> WORK TASK:
The expected output is exactly the lines below, starting at the line with "Arp2/3 complex-mediated actin nucleation" and ending at the line with "ARC15, ARC19, ARC40, ARC18, ARC35", both included; no other line belongs in it.

(Records excerpted from a collection)
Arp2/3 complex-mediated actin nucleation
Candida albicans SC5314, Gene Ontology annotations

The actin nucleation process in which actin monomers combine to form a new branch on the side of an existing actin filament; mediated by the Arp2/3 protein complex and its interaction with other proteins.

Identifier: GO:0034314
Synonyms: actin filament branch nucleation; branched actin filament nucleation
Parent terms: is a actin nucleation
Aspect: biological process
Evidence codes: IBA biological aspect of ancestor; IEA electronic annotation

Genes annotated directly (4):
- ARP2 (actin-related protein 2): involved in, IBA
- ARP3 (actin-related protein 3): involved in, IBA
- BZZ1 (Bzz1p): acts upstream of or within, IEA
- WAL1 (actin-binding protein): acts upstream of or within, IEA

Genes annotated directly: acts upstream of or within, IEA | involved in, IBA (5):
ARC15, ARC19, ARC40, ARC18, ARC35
--
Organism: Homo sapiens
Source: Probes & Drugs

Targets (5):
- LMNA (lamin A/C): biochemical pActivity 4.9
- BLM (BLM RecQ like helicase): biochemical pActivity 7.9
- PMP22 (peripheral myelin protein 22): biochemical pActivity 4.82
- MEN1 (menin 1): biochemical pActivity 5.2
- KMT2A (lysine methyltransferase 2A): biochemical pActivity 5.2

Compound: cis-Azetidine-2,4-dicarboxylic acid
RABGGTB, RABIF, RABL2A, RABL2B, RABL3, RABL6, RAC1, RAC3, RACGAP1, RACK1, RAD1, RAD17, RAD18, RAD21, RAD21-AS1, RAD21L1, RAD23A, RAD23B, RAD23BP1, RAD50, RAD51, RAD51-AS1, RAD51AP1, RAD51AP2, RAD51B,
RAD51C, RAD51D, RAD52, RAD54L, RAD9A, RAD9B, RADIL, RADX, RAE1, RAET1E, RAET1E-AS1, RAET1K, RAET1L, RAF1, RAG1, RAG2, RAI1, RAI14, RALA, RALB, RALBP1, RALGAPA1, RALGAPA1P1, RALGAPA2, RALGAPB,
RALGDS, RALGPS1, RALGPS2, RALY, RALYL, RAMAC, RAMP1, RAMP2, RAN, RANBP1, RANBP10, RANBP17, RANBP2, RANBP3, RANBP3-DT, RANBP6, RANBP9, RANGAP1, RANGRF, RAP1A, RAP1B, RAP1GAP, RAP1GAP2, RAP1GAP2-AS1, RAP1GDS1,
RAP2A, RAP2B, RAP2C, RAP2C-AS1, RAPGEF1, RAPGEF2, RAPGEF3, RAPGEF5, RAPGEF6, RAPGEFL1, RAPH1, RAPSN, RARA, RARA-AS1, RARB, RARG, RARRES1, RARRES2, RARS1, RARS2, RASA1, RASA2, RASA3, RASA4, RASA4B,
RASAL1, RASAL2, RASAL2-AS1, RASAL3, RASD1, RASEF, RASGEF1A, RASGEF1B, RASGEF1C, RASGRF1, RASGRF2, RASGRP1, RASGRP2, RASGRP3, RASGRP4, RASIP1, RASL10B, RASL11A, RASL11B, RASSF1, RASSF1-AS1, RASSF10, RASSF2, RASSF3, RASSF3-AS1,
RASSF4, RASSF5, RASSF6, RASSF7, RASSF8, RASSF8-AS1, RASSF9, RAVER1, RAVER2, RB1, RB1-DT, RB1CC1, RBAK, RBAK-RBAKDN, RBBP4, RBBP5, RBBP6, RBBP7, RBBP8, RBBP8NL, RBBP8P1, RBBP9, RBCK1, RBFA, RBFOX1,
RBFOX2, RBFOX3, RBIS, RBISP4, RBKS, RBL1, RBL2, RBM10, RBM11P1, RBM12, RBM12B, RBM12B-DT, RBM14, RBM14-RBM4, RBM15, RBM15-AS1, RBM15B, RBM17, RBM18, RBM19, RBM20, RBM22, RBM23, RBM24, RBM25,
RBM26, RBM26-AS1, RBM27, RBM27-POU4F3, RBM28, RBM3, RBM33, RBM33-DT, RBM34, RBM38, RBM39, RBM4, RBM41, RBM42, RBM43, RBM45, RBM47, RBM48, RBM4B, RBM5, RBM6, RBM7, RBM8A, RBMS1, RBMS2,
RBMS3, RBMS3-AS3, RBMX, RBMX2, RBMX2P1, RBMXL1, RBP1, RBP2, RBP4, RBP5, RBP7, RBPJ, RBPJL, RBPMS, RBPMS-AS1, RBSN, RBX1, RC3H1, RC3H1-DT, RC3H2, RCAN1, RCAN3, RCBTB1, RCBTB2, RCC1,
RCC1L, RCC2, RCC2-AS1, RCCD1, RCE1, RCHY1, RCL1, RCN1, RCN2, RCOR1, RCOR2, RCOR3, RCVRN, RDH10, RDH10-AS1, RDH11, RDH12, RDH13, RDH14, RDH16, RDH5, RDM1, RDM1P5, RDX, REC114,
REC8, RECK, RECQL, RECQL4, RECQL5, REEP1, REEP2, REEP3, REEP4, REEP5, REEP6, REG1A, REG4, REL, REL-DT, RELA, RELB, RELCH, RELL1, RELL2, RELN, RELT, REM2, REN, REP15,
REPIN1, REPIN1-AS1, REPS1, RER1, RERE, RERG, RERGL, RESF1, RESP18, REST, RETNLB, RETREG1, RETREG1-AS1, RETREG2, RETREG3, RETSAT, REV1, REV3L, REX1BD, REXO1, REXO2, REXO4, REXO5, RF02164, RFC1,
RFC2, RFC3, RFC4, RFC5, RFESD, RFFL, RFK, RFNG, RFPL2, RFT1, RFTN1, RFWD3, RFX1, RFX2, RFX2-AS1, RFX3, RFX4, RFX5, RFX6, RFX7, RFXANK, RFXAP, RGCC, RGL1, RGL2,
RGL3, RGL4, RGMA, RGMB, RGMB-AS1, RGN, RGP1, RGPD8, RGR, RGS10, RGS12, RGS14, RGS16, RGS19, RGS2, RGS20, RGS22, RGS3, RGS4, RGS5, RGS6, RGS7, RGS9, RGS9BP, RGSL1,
--
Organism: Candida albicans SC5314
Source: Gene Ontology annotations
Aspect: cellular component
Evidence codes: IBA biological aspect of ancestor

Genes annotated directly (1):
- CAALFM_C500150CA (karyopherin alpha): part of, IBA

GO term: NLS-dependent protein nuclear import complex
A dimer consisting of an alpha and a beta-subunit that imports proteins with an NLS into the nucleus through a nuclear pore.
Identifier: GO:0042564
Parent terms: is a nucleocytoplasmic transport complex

> COMPLETED TASK:
Arp2/3 complex-mediated actin nucleation
Candida albicans SC5314, Gene Ontology annotations

The actin nucleation process in which actin monomers combine to form a new branch on the side of an existing actin filament; mediated by the Arp2/3 protein complex and its interaction with other proteins.

Identifier: GO:0034314
Synonyms: actin filament branch nucleation; branched actin filament nucleation
Parent terms: is a actin nucleation
Aspect: biological process
Evidence codes: IBA biological aspect of ancestor; IEA electronic annotation

Genes annotated directly (4):
- ARP2 (actin-related protein 2): involved in, IBA
- ARP3 (actin-related protein 3): involved in, IBA
- BZZ1 (Bzz1p): acts upstream of or within, IEA
- WAL1 (actin-binding protein): acts upstream of or within, IEA

Genes annotated directly: acts upstream of or within, IEA | involved in, IBA (5):
ARC15, ARC19, ARC40, ARC18, ARC35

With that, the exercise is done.